That evening, Alanna had been out. She was talking to the mother of the man who Adam had killed. They hadn't been close, the woman said on the news, but it seemed the right thing to do. Alanna didn't know very many people on Earth, so turning the evening into work at least filled up the time. They sat in the tan kitchen, mugs of coffee before them and Alanna had asked about the woman's son. She'd learned how he had felt injustice very keenly, that he had liked wintertime best, that the dog he'd loved as a child had been called Spock. Once they had finished talking, she went out into the twilight and looked up at the stars. Her star was up there. Overhead, Diana tripped a Pykkt commander and shouted at another one to lower the blaster aimed at her back: she'd been at the door to the small suite where Aleea had been kept. The fire from the blaster raked the door and disabled the access panel, so Diana had punched it open and gathered Aleea up in her arms. The jetpack had been heavy on Alanna's back, and she'd wondered if she was always going to feel this grief.

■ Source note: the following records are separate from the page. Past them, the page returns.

Pathway: Lysine degradation - Eubacterium eligens
KEGG pathway eel00310
Organism: Eubacterium eligens (Prokaryotes > Bacteria > Clostridia > Lachnospira)
Class: Metabolism > Amino acid metabolism

[Reactions]
  (S)-3-Hydroxybutanoyl-CoA <=> Acetoacetyl-CoA. (S)-3-Hydroxybutanoyl-CoA + NAD+ <=> Acetoacetyl-CoA + NADH + H+ (R01975, EC 1.1.1.35). Catalysed by 3-hydroxyacyl-CoA dehydrogenase: EUBELI_01653.
  4-Trimethylammoniobutanal => 4-Trimethylammoniobutanoate. 4-Trimethylammoniobutanal + NAD+ + H2O <=> 4-Trimethylammoniobutanoate + NADH + H+ (R03283, EC 1.2.1.3). Catalysed by aldehyde dehydrogenase (NAD+): EUBELI_00427.

[Compounds on the map]
Acetyl-CoA; 2-Oxoglutarate; Glycine; Succinate; L-Lysine; Thiamin diphosphate; Butanoyl-CoA; Acetoacetate; 2-Oxoadipate; Acetoacetyl-CoA; L-Pipecolate; 5-Aminopentanoate; N6-(L-1,3-Dicarboxypropyl)-L-lysine; (S)-2,3,4,5-Tetrahydropyridine-2-carboxylate; Carnitine; Glutarate; Glutaryl-CoA; D-Lysine; Crotonoyl-CoA; L-2-Aminoadipate; 5-Aminopentanamide; (R)-2-Hydroxyglutarate; (3S)-3,6-Diaminohexanoate; (S)-3-Hydroxybutanoyl-CoA; 4-Trimethylammoniobutanal; 4-Trimethylammoniobutanoate; (3S,5S)-3,5-Diaminohexanoate; Procollagen 5-hydroxy-L-lysine; (3S)-3-Hydroxy-N6,N6,N6-trimethyl-L-lysine; Cadaverine; Protein lysine; N6-Acetyl-L-lysine; 5-Acetamidopentanoate; (S)-2-Hydroxyglutarate; 6-Amino-2-oxohexanoate; 5-Oxopentanoate; 5-Phosphooxy-L-lysine; (S)-5-Amino-3-oxohexanoic acid; N6,N6,N6-Trimethyl-L-lysine; D-Lysopine; L-2-Aminoadipate 6-semialdehyde; Delta1-Piperideine-2-carboxylate; 5-(D-Galactosyloxy)-L-lysine-procollagen; (2R,5S)-2,5-Diaminohexanoate; L-3-Aminobutyryl-CoA; Protein N6-methyl-L-lysine; Protein N6,N6-dimethyl-L-lysine; Protein N6,N6,N6-trimethyl-L-lysine; 6-Acetamido-2-oxohexanoate; 2-Amino-5-oxohexanoate; [Dihydrolipoyllysine-residue succinyltransferase] S-glutaryldihydrolipoyllysine; 5-Aminopentanal; Enzyme N6-(lipoyl)lysine; Enzyme N6-(dihydrolipoyl)lysine; L-Hydroxylysine; 4-Carboxy-1-hydroxybutyryl-ThPP

[Related pathways]
  Citrate cycle (TCA cycle); Lysine biosynthesis; Biotin metabolism
KEGG_SPLICING_FACTOR_3A_SUBUNIT_2
Populus trichocarpa, PlantGSEA

splicing factor 3A subunit 2

Genes (1):
- Potri.006G121300
Genes: WP_092548348.1, WP_092548351.1, WP_092549179.1, WP_092549182.1, WP_092549185.1, WP_092552376.1, WP_092552225.1, WP_092548758.1, WP_092549578.1, WP_092549606.1, WP_092549599.1, WP_092547601.1, WP_092547834.1, WP_092552401.1, WP_092553034.1, WP_092553156.1, WP_092554251.1, WP_092552382.1, WP_092552379.1, WP_092552404.1, WP_092552464.1, WP_092547486.1, WP_092549176.1, WP_092547922.1, WP_092548108.1, WP_092550270.1, WP_092548558.1, WP_092552407.1, WP_092547830.1, WP_092548649.1, WP_092551805.1, WP_092552138.1, WP_092548567.1, WP_092548561.1, WP_004247087.1, WP_092548114.1, WP_092551509.1, WP_092548111.1, WP_092548117.1, WP_092554037.1, WP_092548256.1, WP_092548703.1
MapMan bin: Secondary metabolism > terpenoids > carotenoid biosynthesis > xanthophylls > carotenoid hydroxylase activities > carotenoid beta-ring hydroxylase (LUT5)
Species: Capsicum annuum
Database: MapMan bin assignment (PLAZA 5.0)
Identifier: 9.1.6.2.1.2
Parent terms: is a Secondary metabolism > terpenoids > carotenoid biosynthesis > xanthophylls > carotenoid hydroxylase activities

Genes assigned to this bin (1):
- CAN.G4.31
Pathway: Butanoate metabolism - Vibrio mimicus
KEGG pathway vmi00650
Organism: Vibrio mimicus (Prokaryotes > Bacteria > other Gammaproteobacteria > Vibrio)
Class: Metabolism > Carbohydrate metabolism

[Reactions]
* Acetyl-CoA <=> Acetoacetyl-CoA. 2 Acetyl-CoA <=> CoA + Acetoacetyl-CoA (R00238, EC 2.3.1.9). Catalysed by acetyl-CoA C-acetyltransferase: AL543_03625.
* Succinate semialdehyde => Succinate. Succinate semialdehyde + NAD+ + H2O <=> Succinate + NADH + H+ (R00713, EC 1.2.1.16). Catalysed by succinate-semialdehyde dehydrogenase / glutarate-semialdehyde dehydrogenase: AL543_16460, gabD (AL543_18005).
* Succinate semialdehyde => Succinate. Succinate semialdehyde + NADP+ + H2O <=> Succinate + NADPH + H+ (R00714, EC 1.2.1.16, 1.2.1.79). Catalysed by succinate-semialdehyde dehydrogenase / glutarate-semialdehyde dehydrogenase: AL543_16460, gabD.
* Acetoacetate => Acetoacetyl-CoA. ATP + Acetoacetate + CoA <=> AMP + Diphosphate + Acetoacetyl-CoA (R01357, EC 6.2.1.16). Catalysed by acetoacetyl-CoA synthetase: AL543_05890.
* Succinate <=> Fumarate. Quinone + Succinate <=> Hydroquinone + Fumarate (R02164, EC 1.3.5.1). Catalysed by succinate dehydrogenase flavoprotein subunit: AL543_19755; succinate dehydrogenase iron-sulfur subunit: sdhB (AL543_19750); succinate dehydrogenase cytochrome b subunit: AL543_19765; succinate dehydrogenase membrane anchor subunit: sdhD (AL543_19760); succinate dehydrogenase flavoprotein subunit: frdA (AL543_08120); succinate dehydrogenase iron-sulfur subunit: AL543_08125; succinate dehydrogenase subunit C: AL543_08130; succinate dehydrogenase subunit D: AL543_08135.
* Pyruvate => Acetyl-CoA. Acetyl-CoA + Formate <=> CoA + Pyruvate (R00212, EC 2.3.1.54). Catalysed by formate C-acetyltransferase: pflB (AL543_18455).
* Pyruvate => (S)-2-Acetolactate. (S)-2-Acetolactate + CO2 <=> 2 Pyruvate (R00226, EC 2.2.1.6). Catalysed by acetolactate synthase I/II/III large subunit: AL543_07230, AL543_09675; acetolactate synthase I/III small subunit: AL543_07225; acetolactate synthase II small subunit: AL543_09670.
* Butanal => Butanoyl-CoA. Butanal + CoA + NAD+ <=> Butanoyl-CoA + NADH + H+ (R01172, EC 1.2.1.10). Catalysed by acetaldehyde dehydrogenase / alcohol dehydrogenase: AL543_19445.
* Crotonoyl-CoA => Butanoyl-CoA. Butanoyl-CoA + NAD+ <=> Crotonoyl-CoA + NADH + H+ (R01171, EC 1.3.1.44). Catalysed by enoyl-[acyl-carrier protein] reductase / trans-2-enoyl-CoA reductase (NAD+): AL543_03120, AL543_17980.
* Crotonoyl-CoA <=> (S)-3-Hydroxybutanoyl-CoA. (S)-3-Hydroxybutanoyl-CoA <=> Crotonoyl-CoA + H2O (R03026, EC 4.2.1.17). Catalysed by 3-hydroxyacyl-CoA dehydrogenase / enoyl-CoA hydratase / 3-hydroxybutyryl-CoA epimerase: AL543_14355; 3-hydroxyacyl-CoA dehydrogenase / enoyl-CoA hydratase / 3-hydroxybutyryl-CoA epimerase / enoyl-CoA isomerase: fadB (AL543_09430).
* (S)-3-Hydroxybutanoyl-CoA <=> Acetoacetyl-CoA. (S)-3-Hydroxybutanoyl-CoA + NAD+ <=> Acetoacetyl-CoA + NADH + H+ (R01975, EC 1.1.1.35). Catalysed by 3-hydroxyacyl-CoA dehydrogenase / enoyl-CoA hydratase / 3-hydroxybutyryl-CoA epimerase: AL543_14355; 3-hydroxyacyl-CoA dehydrogenase / enoyl-CoA hydratase / 3-hydroxybutyryl-CoA epimerase / enoyl-CoA isomerase: fadB.
* (S)-3-Hydroxybutanoyl-CoA <=> (R)-3-Hydroxybutanoyl-CoA (R03276, EC 5.1.2.3). Catalysed by 3-hydroxyacyl-CoA dehydrogenase / enoyl-CoA hydratase / 3-hydroxybutyryl-CoA epimerase: AL543_14355; 3-hydroxyacyl-CoA dehydrogenase / enoyl-CoA hydratase / 3-hydroxybutyryl-CoA epimerase / enoyl-CoA isomerase: fadB.
* (R)-3-Hydroxybutanoyl-CoA <=> Acetoacetyl-CoA. (R)-3-Hydroxybutanoyl-CoA + NADP+ <=> Acetoacetyl-CoA + NADPH + H+ (R01977, EC 1.1.1.36). Catalysed by acetoacetyl-CoA reductase: AL543_03620.
* (R)-3-Hydroxybutanoyl-CoA <=> Poly-beta-hydroxybutyrate. n (R)-3-Hydroxybutanoyl-CoA <=> Poly-beta-hydroxybutyrate + n CoA (R04254, EC 2.3.1.304). Catalysed by poly[(R)-3-hydroxyalkanoate] polymerase subunit PhaC: AL543_03635.
* Maleic acid <=> Fumarate (R01087, EC 5.2.1.1). Catalysed by maleate isomerase: AL543_14585.
* Glutaconyl-1-CoA => Crotonoyl-CoA. Glutaconyl-1-CoA <=> Crotonoyl-CoA + CO2 (R03028, EC 1.3.8.6, 7.2.4.5). Catalysed by carboxybiotin decarboxylase: AL543_11900, AL543_13240.

[Compounds on the map]
Pyruvate; Acetyl-CoA; L-Glutamate; 2-Oxoglutarate; Succinate; Succinyl-CoA; Fumarate; Methanol; Butanoyl-CoA; Acetoacetate; Acetone; Succinate semialdehyde; Butanoic acid; Acetoacetyl-CoA; 4-Aminobutanoate; (S)-3-Hydroxy-3-methylglutaryl-CoA; (R)-Malate; Diacetyl; (R)-Acetoin; Crotonoyl-CoA; 4-Hydroxybutanoic acid; (R)-3-Hydroxybutanoate; (S)-3-Hydroxybutanoyl-CoA; Maleic acid; Butanal; (S)-Acetoin; Propan-2-ol; Vinylacetyl-CoA; Glutaconyl-1-CoA; Butanoylphosphate; 2-Hydroxyglutarate; (R,R)-Butane-2,3-diol; (S,S)-Butane-2,3-diol; 2-Hydroxyglutaryl-CoA; (R)-3-Hydroxybutanoyl-CoA; (R)-3-((R)-3-Hydroxybutanoyloxy)butanoate; (S)-2-Acetolactate; 1-Butanol; Poly-beta-hydroxybutyrate; 3-Butynoate; 3-Butyn-1-al; 3-Butyn-1-ol; 4-Hydroxybutyryl-CoA; Methyl acetate; meso-2,3-Butanediol; Propane; Butane

[Related pathways]
* Glycolysis / Gluconeogenesis; Citrate cycle (TCA cycle); Alanine, aspartate and glutamate metabolism; Arginine and proline metabolism; Pyruvate metabolism; Vitamin B6 metabolism
# Nucleotide excision repair - Trachymyrmex cornetzi
KEGG pathway tcz03420
Organism: Trachymyrmex cornetzi (Eukaryotes > Animals > Insects > Hymenoptera)
Only part of this genome's gene assignments is listed here.
Class: Genetic Information Processing > Replication and repair

Nucleotide excision repair (NER) is a mechanism to recognize and repair bulky DNA damage caused by compounds, environmental carcinogens, and exposure to UV-light. In humans hereditary defects in the NER pathway are linked to at least three diseases: xeroderma pigmentosum (XP), Cockayne syndrome (CS), and trichothiodystrophy (TTD). The repair of damaged DNA involves at least 30 polypeptides within two different sub-pathways of NER known as transcription-coupled repair (TCR-NER) and global genome repair (GGR-NER). TCR refers to the expedited repair of lesions located in the actively transcribed strand of genes by RNA polymerase II (RNAP II). In GGR-NER the first step of damage recognition involves XPC-hHR23B complex together with XPE complex (in prokaryotes, uvrAB complex). The following steps of GGR-NER and TCR-NER are similar.

Genes:
* Cdk7 (108758733): cyclin-dependent kinase 7 [K02202; EC 2.7.11.22, 2.7.11.23]
* DNApol-epsilon255 (108766296): DNA polymerase epsilon subunit 1 [K02324; EC 2.7.7.7]
* DNApol-epsilon58 (108760905): DNA polymerase epsilon subunit 2 [K02325; EC 2.7.7.7]
* Chrac-14 (108758134): DNA polymerase epsilon subunit 3 [K02326; EC 2.7.7.7]
* PolD1 (108760563): DNA polymerase delta subunit 1 [K02327; EC 2.7.7.7]
* RpII215 (108757796): DNA-directed RNA polymerase II subunit RPB1 [K03006; EC 2.7.7.6]
* Rpb10 (108765465): DNA-directed RNA polymerases I, II, and III subunit RPABC5 [K03007]
* Rpb11 (108766071): DNA-directed RNA polymerase II subunit RPB11 [K03008]
* RpII140 (108759137): DNA-directed RNA polymerase II subunit RPB2 [K03010; EC 2.7.7.6]
* RpII33 (108763479): DNA-directed RNA polymerase II subunit RPB3 [K03011]
* 108764265: DNA-directed RNA polymerase II subunit RPB4 [K03012]
* Rpb5 (108762833): DNA-directed RNA polymerases I, II, and III subunit RPABC1 [K03013]
* RpII18 (108765216): DNA-directed RNA polymerases I, II, and III subunit RPABC2 [K03014]
* Rpb7 (108760376): DNA-directed RNA polymerase II subunit RPB7 [K03015]
* Rpb8 (108758827): DNA-directed RNA polymerases I, II, and III subunit RPABC3 [K03016]
* Tfb1 (108761178): transcription initiation factor TFIIH subunit 1 [K03141]
* Ssl1 (108763376): transcription initiation factor TFIIH subunit 2 [K03142]
* mrn (108766157): transcription initiation factor TFIIH subunit 4 [K03144]
* 108758244: DNA polymerase delta subunit 3 [K03504]
* PolE4 (108768883): DNA polymerase epsilon subunit 4 [K03506; EC 2.7.7.7]
* Roc1a (108762018): E3 ubiquitin-protein ligase RBX1 [K03868; EC 2.3.2.32]
* PCNA (108765319): proliferating cell nuclear antigen [K04802]
* CycH (108763742): cyclin H [K06634]
* 108757630: replication factor A1 [K07466]
* Cul4 (108763492): cullin 4 [K10609]
* pic (108759763): DNA damage-binding protein 1 [K10610]
* 108770179: replication factor A3 [K10740]
* DNAlig1 (108762604): DNA ligase 1 [K10747; EC 6.5.1.1, 6.5.1.6, 6.5.1.7]
* Gnf1 (108757473): replication factor C subunit 1 [K10754]
* Xpc (108768763): xeroderma pigmentosum group C-complementing protein [K10838]
* Rad23 (108760835): UV excision repair protein RAD23 [K10839]
* 108762063: DNA excision repair protein ERCC-6 [K10841]
* Mat1 (108765694): CDK-activating kinase assembly factor MAT1 [K10842]
* hay (108763986): DNA excision repair protein ERCC-3 [K10843; EC 5.6.2.4]
* Xpd (108763802): DNA excision repair protein ERCC-2 [K10844; EC 5.6.2.3]
* Tfb5 (108766447): TFIIH basal transcription factor complex TTD-A subunit [K10845]
* mus201 (108764023): DNA excision repair protein ERCC-5 [K10846]
* Xpac (108763387): DNA-repair protein complementing XP-A cells [K10847]
* mei-9 (108758774): DNA excision repair protein ERCC-4 [K10848; EC 3.1.-.-]
* Polr2M (108770208): DNA-directed RNA polymerase II subunit GRINL1A [K21987]
A KEGG organism pathway
Organism: Aquisphaera giovannonii (Prokaryotes > Bacteria > Planctomycetota > Aquisphaera)

Reactions
  Benzyl alcohol => Benzaldehyde. Benzyl alcohol + NAD+ <=> Benzaldehyde + NADH + H+ (R01763, EC 1.1.1.90). Catalysed by aryl-alcohol dehydrogenase: xylB (OJF2_71420).
  3-Methyl-cis,cis-hexadienedioate => 4-Methylmuconolactone. 4-Methylmuconolactone <=> 3-Methyl-cis,cis-hexadienedioate (R05300, EC 5.5.1.1). Catalysed by muconate cycloisomerase: catB (OJF2_05990).
  3-Methyl-cis,cis-hexadienedioate <=> 3-Methylmuconolactone (R09229, EC 5.5.1.1). Catalysed by muconate cycloisomerase: catB.
  3-Chloro-2-methyldienelactone => 3-Chloro-2-methylmaleylacetate. 3-Chloro-2-methyldienelactone + H2O <=> 3-Chloro-2-methylmaleylacetate (R09220, EC 3.1.1.45). Catalysed by carboxymethylenebutenolidase: OJF2_08490, clcD (OJF2_09850), OJF2_37330.
  2-Chloro-5-methyl-cis-dienelactone => 2-Chloro-5-methylmaleylacetate. 2-Chloro-5-methyl-cis-dienelactone + H2O <=> 2-Chloro-5-methylmaleylacetate (R09222, EC 3.1.1.45). Catalysed by carboxymethylenebutenolidase: OJF2_08490, clcD, OJF2_37330.

This pathway is Toluene degradation - Aquisphaera giovannonii.
KEGG pathway agv00623
Class: Metabolism > Xenobiotics biodegradation and metabolism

Half a month later, Alanna was interviewed for the evening shows. "'His claims are true except for the details,'" she recites, from an op-ed, "well, Jen, what an extraordinary way for claims to be." The fake eyelashes had been bothering her all day but openly weeping on television news because her family wasn't dead would be hard to find relatable. Coming from ninety three trillion miles away, Alanna needed to appear relatable. She blinked and kept her hands on her knees. "It's a miracle to have our daughter returned to us. She's a little dehydrated, but she's doing really well. On Rann, we don't usually –" Alanna had taken a breath, the pause before a lie or a revelation looking similar, "we don't like to talk about our private ethical systems, so this is a little difficult for me. I am overwhelmingly thankful toward Miss Prince for her heroic actions. My husband's book, I hope, doesn't appear less noble for the truth that our daughter was wonderfully returned to us when we thought that she was –"

"The report's not very useful," Michael tells Jordan. He would rather have spoken with Diana. Jordan has a way of assuming responsibility for everything within range while claiming that he's doing nothing of the sort, not entirely dissimilar from Alan, a modern Cavaradossi, and this is really more a discussion he would prefer to have with someone who has some actual capacity for leadership. For restraint. No one gets into superheroing because they like easy problems with uncomplicated solutions, though, so he muscles through it like a man. "I read their archives. They were fighting a brutal, stupid war. He thought there was a solution, what he'd done his second day out there, in a gamble against a group calling themselves the Eternals. The Rannians had a city called Samakand, hidden in a pocket dimension. Adam had been there, to beg for a breakthrough, something that would preserve the planet from the Eternals. I guess that's where he got the idea."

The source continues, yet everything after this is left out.